(Saved entries)
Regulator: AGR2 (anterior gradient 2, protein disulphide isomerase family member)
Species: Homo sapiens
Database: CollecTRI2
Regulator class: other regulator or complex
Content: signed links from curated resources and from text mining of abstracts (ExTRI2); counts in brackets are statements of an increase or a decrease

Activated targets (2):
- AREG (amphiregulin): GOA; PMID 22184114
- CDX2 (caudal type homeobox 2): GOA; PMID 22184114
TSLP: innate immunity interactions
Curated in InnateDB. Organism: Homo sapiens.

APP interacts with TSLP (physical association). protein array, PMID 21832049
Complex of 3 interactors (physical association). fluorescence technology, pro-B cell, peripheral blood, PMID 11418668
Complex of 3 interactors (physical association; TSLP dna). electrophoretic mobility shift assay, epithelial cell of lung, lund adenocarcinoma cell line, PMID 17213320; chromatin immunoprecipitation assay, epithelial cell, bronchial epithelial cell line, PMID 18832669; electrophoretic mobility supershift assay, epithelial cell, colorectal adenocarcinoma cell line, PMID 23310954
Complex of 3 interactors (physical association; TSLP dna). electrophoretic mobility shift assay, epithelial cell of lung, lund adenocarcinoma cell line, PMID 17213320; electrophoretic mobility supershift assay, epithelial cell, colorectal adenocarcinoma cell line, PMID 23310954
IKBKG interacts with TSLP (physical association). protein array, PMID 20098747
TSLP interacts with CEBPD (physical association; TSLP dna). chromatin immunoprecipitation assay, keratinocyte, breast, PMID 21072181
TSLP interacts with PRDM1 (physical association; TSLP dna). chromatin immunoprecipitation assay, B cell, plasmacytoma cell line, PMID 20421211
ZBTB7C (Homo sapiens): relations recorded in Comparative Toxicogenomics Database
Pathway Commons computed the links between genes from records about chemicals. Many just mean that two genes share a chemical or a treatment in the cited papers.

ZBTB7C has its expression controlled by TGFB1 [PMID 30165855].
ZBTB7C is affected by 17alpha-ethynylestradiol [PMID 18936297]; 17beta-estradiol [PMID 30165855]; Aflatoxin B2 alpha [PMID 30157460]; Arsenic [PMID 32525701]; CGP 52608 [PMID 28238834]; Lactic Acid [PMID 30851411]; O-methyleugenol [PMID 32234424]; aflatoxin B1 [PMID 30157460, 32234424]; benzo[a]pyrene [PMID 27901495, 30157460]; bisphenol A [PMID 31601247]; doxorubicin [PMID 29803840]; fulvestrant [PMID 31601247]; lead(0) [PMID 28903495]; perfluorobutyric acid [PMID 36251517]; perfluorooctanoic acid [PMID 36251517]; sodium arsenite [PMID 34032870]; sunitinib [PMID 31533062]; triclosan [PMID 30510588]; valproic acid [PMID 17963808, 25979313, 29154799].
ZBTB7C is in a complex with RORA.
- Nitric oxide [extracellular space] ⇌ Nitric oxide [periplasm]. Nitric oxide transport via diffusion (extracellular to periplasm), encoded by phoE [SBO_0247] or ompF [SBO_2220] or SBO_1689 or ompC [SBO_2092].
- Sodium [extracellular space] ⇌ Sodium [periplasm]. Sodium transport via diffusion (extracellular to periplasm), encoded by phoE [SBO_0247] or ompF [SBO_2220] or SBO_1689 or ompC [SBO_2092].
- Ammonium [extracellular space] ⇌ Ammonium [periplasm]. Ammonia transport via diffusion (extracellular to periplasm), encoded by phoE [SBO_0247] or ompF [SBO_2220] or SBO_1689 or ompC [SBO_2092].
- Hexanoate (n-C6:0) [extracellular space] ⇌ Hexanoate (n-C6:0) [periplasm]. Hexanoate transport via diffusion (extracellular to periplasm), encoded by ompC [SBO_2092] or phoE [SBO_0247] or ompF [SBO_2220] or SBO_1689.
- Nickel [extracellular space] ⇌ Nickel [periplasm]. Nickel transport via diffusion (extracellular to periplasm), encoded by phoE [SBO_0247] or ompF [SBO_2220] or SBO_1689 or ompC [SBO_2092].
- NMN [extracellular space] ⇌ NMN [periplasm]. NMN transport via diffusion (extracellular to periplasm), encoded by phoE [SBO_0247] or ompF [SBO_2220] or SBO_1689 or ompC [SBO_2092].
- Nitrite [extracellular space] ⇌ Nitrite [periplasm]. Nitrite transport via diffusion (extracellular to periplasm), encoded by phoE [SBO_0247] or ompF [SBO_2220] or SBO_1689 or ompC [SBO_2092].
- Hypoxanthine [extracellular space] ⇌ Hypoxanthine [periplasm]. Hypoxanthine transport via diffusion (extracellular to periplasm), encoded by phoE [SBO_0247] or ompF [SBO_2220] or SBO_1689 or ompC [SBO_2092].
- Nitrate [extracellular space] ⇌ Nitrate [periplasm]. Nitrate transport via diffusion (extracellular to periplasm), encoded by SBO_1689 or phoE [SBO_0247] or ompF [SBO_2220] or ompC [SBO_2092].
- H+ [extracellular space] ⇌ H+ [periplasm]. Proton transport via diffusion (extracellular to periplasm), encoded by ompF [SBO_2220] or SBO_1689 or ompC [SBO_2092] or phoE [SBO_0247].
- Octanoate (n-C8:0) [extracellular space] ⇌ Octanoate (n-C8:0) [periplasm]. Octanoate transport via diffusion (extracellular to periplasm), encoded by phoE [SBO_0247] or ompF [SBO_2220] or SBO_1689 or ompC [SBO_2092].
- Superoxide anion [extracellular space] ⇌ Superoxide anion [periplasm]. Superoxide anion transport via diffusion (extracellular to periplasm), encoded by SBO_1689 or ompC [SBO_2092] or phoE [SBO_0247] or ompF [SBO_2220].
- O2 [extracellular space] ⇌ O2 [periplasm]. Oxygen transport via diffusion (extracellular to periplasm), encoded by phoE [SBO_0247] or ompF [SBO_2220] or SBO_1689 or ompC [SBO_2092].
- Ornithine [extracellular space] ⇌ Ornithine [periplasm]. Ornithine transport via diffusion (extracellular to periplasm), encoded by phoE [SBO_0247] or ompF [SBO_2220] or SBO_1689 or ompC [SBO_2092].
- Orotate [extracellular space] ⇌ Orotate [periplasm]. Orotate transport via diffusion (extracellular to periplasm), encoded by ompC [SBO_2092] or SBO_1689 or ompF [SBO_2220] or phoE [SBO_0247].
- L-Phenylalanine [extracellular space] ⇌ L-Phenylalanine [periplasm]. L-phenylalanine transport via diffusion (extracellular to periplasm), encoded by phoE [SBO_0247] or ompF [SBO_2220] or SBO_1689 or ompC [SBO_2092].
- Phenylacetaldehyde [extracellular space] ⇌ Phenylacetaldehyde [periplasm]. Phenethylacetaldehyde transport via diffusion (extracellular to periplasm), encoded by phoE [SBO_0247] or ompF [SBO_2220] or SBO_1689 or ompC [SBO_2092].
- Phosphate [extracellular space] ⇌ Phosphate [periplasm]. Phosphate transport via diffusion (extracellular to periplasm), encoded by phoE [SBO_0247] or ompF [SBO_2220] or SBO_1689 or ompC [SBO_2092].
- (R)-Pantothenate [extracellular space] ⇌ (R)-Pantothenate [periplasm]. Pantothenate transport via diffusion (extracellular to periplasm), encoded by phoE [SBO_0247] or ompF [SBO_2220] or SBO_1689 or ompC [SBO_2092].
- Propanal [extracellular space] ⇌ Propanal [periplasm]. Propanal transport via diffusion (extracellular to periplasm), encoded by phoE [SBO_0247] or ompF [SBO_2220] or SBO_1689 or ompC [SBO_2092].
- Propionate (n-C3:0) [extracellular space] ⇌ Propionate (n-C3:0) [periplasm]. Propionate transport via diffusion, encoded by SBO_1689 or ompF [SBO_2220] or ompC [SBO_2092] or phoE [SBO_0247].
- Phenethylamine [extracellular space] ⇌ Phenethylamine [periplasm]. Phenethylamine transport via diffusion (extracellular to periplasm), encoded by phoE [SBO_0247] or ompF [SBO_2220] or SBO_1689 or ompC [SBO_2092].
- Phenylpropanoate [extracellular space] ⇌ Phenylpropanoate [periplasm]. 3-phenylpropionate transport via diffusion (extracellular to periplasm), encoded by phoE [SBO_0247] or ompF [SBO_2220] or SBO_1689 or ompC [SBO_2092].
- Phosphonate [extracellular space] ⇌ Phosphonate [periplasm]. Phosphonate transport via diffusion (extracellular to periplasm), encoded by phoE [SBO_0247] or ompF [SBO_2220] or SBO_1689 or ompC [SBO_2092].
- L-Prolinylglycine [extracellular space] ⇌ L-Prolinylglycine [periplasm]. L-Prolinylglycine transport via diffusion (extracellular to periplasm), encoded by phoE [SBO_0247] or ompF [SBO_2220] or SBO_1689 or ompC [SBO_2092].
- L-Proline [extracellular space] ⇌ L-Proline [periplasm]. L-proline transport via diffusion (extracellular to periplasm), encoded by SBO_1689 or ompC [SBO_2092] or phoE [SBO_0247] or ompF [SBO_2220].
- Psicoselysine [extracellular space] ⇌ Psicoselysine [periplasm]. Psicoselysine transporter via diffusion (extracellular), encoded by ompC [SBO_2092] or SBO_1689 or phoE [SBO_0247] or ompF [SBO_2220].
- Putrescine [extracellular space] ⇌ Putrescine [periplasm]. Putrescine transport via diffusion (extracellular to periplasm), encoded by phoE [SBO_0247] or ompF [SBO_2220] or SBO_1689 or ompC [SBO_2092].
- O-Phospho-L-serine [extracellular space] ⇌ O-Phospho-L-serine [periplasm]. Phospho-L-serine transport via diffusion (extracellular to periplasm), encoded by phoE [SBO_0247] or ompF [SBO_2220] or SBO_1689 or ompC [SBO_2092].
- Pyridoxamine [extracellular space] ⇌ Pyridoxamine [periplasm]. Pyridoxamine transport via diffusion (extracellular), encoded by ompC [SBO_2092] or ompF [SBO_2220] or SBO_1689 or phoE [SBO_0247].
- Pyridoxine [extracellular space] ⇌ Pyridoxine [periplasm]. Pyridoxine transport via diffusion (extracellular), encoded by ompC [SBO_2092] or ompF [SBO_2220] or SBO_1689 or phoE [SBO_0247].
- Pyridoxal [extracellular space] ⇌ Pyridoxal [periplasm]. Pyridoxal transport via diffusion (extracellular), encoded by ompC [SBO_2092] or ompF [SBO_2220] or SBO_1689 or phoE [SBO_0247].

**About this task**: Please retype the top of the data exactly, down to and including the line that holds "TSLP interacts with PRDM1", and nothing further.

**Exercise output**:
Regulator: AGR2 (anterior gradient 2, protein disulphide isomerase family member)
Species: Homo sapiens
Database: CollecTRI2
Regulator class: other regulator or complex
Content: signed links from curated resources and from text mining of abstracts (ExTRI2); counts in brackets are statements of an increase or a decrease

Activated targets (2):
- AREG (amphiregulin): GOA; PMID 22184114
- CDX2 (caudal type homeobox 2): GOA; PMID 22184114
TSLP: innate immunity interactions
Curated in InnateDB. Organism: Homo sapiens.

APP interacts with TSLP (physical association). protein array, PMID 21832049
Complex of 3 interactors (physical association). fluorescence technology, pro-B cell, peripheral blood, PMID 11418668
Complex of 3 interactors (physical association; TSLP dna). electrophoretic mobility shift assay, epithelial cell of lung, lund adenocarcinoma cell line, PMID 17213320; chromatin immunoprecipitation assay, epithelial cell, bronchial epithelial cell line, PMID 18832669; electrophoretic mobility supershift assay, epithelial cell, colorectal adenocarcinoma cell line, PMID 23310954
Complex of 3 interactors (physical association; TSLP dna). electrophoretic mobility shift assay, epithelial cell of lung, lund adenocarcinoma cell line, PMID 17213320; electrophoretic mobility supershift assay, epithelial cell, colorectal adenocarcinoma cell line, PMID 23310954
IKBKG interacts with TSLP (physical association). protein array, PMID 20098747
TSLP interacts with CEBPD (physical association; TSLP dna). chromatin immunoprecipitation assay, keratinocyte, breast, PMID 21072181
TSLP interacts with PRDM1 (physical association; TSLP dna). chromatin immunoprecipitation assay, B cell, plasmacytoma cell line, PMID 20421211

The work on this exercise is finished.